Ci sono questioni di forma e di fondo. È con un bacio stampato sulla guancia - davanti alle telecamere, evidentemente – che il presidente della Commissione europea Jean-Claude Juncker ha accolto a Bruxelles la presidente della Confederazione Simonetta Sommaruga. Ma l’affetto sincero che il lussemburghese prova nei confronti della Svizzera è lungi dall’essere smisurato.
A un anno dall'accettazione da parte del popolo svizzero dell’iniziativa “Contro l’immigrazione di massa”, promossa dall’Unione democratica di centro (UDC, destra conservatrice), Jean-Claude Juncker ha ribadito fermamente la sua posizione: in quanto amici, la Svizzera e l’UE devono poter discutere di tutto, nella speranza di aiutare la Confederazione ad uscire da una brutta situazione.
In nessun caso, però, Bruxelles rinegozierà il principio della libera circolazione delle persone, rimesso in questione dal popolo elvetico. A stretta maggioranza, l’elettorato ha infatti deciso che la Svizzera dovrà reintrodurre contingenti sui lavoratori stranieri, fissare dei tetti massimi all’immigrazione e dare la priorità ai residenti sul mercato del lavoro.
Certo, Svizzera ed Unione europea «non sono in guerra» dal 9 febbraio 2014, ha sottolineato il presidente della Commissione. Juncker si è impegnato a proseguire «un confronto di opinioni» ai più alti livelli in modo da sciogliere la matassa della libera circolazione. Un confronto che spera «fruttuoso» anche se ammette di non essere «oltremodo ottimista».
Ma le cose devono essere chiare: «Per ora, i nostri punti di vista rimangono divergenti». Il tema sarà discusso a «scadenze regolari», ma la Commissione non si impegna a portare avanti «veri e propri negoziati». In caso contrario rischierebbe di riaprire il vaso di Pandora scoperchiato dal Regno Unito, dove il dibattito sulla libera circolazione delle persone è più acceso.

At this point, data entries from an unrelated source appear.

Glycerol degradation via glycerol kinase pathway in Streptomyces davaonensis JCM 4913

Class: Polyol metabolism. Proteins placed by automatic annotation (unreviewed entries).

Sub-pathway: sn-glycerol 3-phosphate from glycerol
Step 1 of 1: glycerol kinase (EC 2.7.1.30). Genes: glpK1 (BN159_0197, K4QSF8), glpK1 (BN159_6922, K4R4X5), glpK2 (BN159_7194, K4RD27)
  glycerol + ATP = sn-glycerol 3-phosphate + ADP + H(+) [RHEA:21644]
Glycerol degradation via glycerol kinase pathway in Desmospora activa DSM 45169

Class: Polyol metabolism. Proteins placed by automatic annotation (unreviewed entries).

Sub-pathway: sn-glycerol 3-phosphate from glycerol
Step 1 of 1: glycerol kinase (EC 2.7.1.30). Genes: glpK (C8J48_1748, A0A2T4ZB98)
  glycerol + ATP = sn-glycerol 3-phosphate + ADP + H(+) [RHEA:21644]

Sub-pathway: glycerone phosphate from sn-glycerol 3-phosphate (anaerobic route)
Step 1 of 1: glycerol-3-phosphate dehydrogenase (EC 1.1.5.3). Genes: C8J48_1747 (A0A2T4ZBA2)
  a quinone + sn-glycerol 3-phosphate = dihydroxyacetone phosphate + a quinol [RHEA:18977]
Glycerol degradation via glycerol kinase pathway in Neoroseomonas marina

Class: Polyol metabolism. Proteins placed by automatic annotation (unreviewed entries).

Sub-pathway: sn-glycerol 3-phosphate from glycerol
Step 1 of 1: glycerol kinase (EC 2.7.1.30). Genes: glpK (GWK16_17435, A0A848EHW9)
  glycerol + ATP = sn-glycerol 3-phosphate + ADP + H(+) [RHEA:21644]
Organism: Chordeiles acutipennis. Proteins placed by automatic annotation (unreviewed entries).

Other members. Genes: Gk_0 (CHOACU_R11768, A0A7L0TRI2), Gk_1 (CHOACU_R12392, A0A7L0TU04)

Pathway: glycerol degradation via glycerol kinase pathway (polyol metabolism) in Chordeiles acutipennis.
Glycerol degradation via glycerol kinase pathway in Gracilariopsis chorda

Class: Polyol metabolism. Proteins placed by automatic annotation (unreviewed entries).

Sub-pathway: sn-glycerol 3-phosphate from glycerol
Step 1 of 1: glycerol kinase (EC 2.7.1.30). Genes: BWQ96_01436 (A0A2V3J672)
  glycerol + ATP = sn-glycerol 3-phosphate + ADP + H(+) [RHEA:21644]

Not placed at a step:
Other members. Genes: BWQ96_03214 (A0A2V3IXZ8)
# Cell division > cell cycle organisation > metaphase to anaphase transition > Anaphase-Promoting Complex/Cyclosome (APC/C)-dependent ubiquitination > APC/C E3 ubiquitin protein ligase complex > catalytic core subcomplex > scaffold component APC2

Organism: Arabidopsis thaliana
Source: MapMan bin assignment (MapMan store resource 532)

Genes assigned to this bin (1):
- APC2

Identifier: 13.2.4.1.1.3.1
Parent terms: is a Cell division > cell cycle organisation > metaphase to anaphase transition > Anaphase-Promoting Complex/Cyclosome (APC/C)-dependent ubiquitination > APC/C E3 ubiquitin protein ligase complex > catalytic core subcomplex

L’intero edificio in pericolo
L’esecutivo dell’UE mantiene dunque la linea tracciata lo scorso dicembre dai ministri degli affari esteri dei Ventotto. I capi della diplomazia avevano ribadito che la «libera circolazione non è negoziabile» e avevano poi sottolineato che l’applicazione dell’iniziativa minaccerebbe «il cuore delle relazioni tra Svizzera ed UE», ossia tutto il pacchetto di Bilaterali I legati tramite la cosiddetta «clausola ghigliottina». Se una delle due parti denunciasse la libera circolazione, anche gli altri accordi decadrebbero automaticamente dopo sei mesi.
Atteso al banco di prova, il governo svizzero comunicherà probabilmente la sua strategia l’11 o il 18 febbraio. Il margine di manovra a sua disposizione è però «estremamente ridotto», ha affermato Simonetta Sommaruga dopo l’incontro a Bruxelles. E alla tensioni con Bruxelles si aggiungono le pressioni interne, amplificate dalle scadenze elettorali di ottobre, con il rinnovo del Parlamento federale, e l’ombra del franco forte che sembra minacciare la prosperità della Svizzera.
Un rompicapo istituzionale
Oltre al dossier migratorio, un'altra spina nel fianco è l'accordo istituzionale che Svizzera e Unione europea stanno negoziando da tempo. Per Bruxelles, si tratta di rafforzare la coesione del mercato interno europeo, attraverso un adeguamento quasi automatico dei Bilaterali allo sviluppo del diritto comunitario e attraverso un controllo giudiziario indipendente per la risoluzione di possibili controversie. Condizioni che Berna finora non si è detta disposta ad accettare.
I Ventotto l’hanno però ribadito chiaramente, nel dicembre 2014: «In assenza di un quadro istituzionale comune, non sarà concluso nessun nuovo accordo sulla partecipazione della Svizzera al mercato interno».
Per incitare Berna a fare delle concessioni, il commissario europeo per la politica energetica, Miguel Arias Cañete, ha usato il bastone e la carota durante un incontro con la ministra svizzera dell’energia Doris Leuthard, il 29 gennaio. Lo spagnolo ha infatti ventilato la possibilità di «un accordo provvisorio» nel settore dell’elettricità, che permetterebbe alla Svizzera di accedere al mercato europeo dal primo luglio.
Cañete ha però posto come condizione la risoluzione di quei problemi istituzionali legati al dossier dell’elettricità, come la questione degli aiuti statali e della giurisdizione di sorveglianza. Ora spetta alla Svizzera fare il proprio passo. La ministra Doris Leuthard ha dichiarato che «non sarà facile», pur salutando questa «piccola apertura» nel muro dei bilaterali.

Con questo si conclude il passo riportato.